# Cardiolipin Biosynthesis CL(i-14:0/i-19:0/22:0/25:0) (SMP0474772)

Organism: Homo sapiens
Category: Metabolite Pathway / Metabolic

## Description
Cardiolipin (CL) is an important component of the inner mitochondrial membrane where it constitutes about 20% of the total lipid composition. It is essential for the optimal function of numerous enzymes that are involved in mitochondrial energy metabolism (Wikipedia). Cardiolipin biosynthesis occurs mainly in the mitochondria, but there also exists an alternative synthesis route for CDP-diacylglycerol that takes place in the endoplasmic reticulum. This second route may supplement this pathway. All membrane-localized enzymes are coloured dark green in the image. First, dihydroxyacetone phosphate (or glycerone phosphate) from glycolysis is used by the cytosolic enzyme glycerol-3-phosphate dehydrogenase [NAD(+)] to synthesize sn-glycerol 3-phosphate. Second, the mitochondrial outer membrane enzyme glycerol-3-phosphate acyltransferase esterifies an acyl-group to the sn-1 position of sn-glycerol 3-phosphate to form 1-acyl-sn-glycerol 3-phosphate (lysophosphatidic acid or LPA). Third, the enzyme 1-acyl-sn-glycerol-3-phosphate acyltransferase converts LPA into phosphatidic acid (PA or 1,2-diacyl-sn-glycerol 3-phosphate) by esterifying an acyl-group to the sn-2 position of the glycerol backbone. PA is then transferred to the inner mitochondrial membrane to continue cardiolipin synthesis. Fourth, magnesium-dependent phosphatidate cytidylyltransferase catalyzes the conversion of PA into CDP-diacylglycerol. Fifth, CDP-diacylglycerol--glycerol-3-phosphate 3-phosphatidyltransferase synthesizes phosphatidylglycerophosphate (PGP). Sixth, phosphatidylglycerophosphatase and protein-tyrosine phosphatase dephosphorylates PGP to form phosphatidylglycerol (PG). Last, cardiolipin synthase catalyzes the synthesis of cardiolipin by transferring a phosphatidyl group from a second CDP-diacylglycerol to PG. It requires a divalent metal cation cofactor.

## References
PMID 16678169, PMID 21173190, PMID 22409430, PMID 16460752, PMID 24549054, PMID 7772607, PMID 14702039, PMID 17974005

> **Instructions for the task**
When you reach the line containing "Organism: Homo sapiens" in the data above, start copying exactly, and stop after the line containing "## Description".

> **Finished exercise**
Organism: Homo sapiens
Category: Metabolite Pathway / Metabolic

## Description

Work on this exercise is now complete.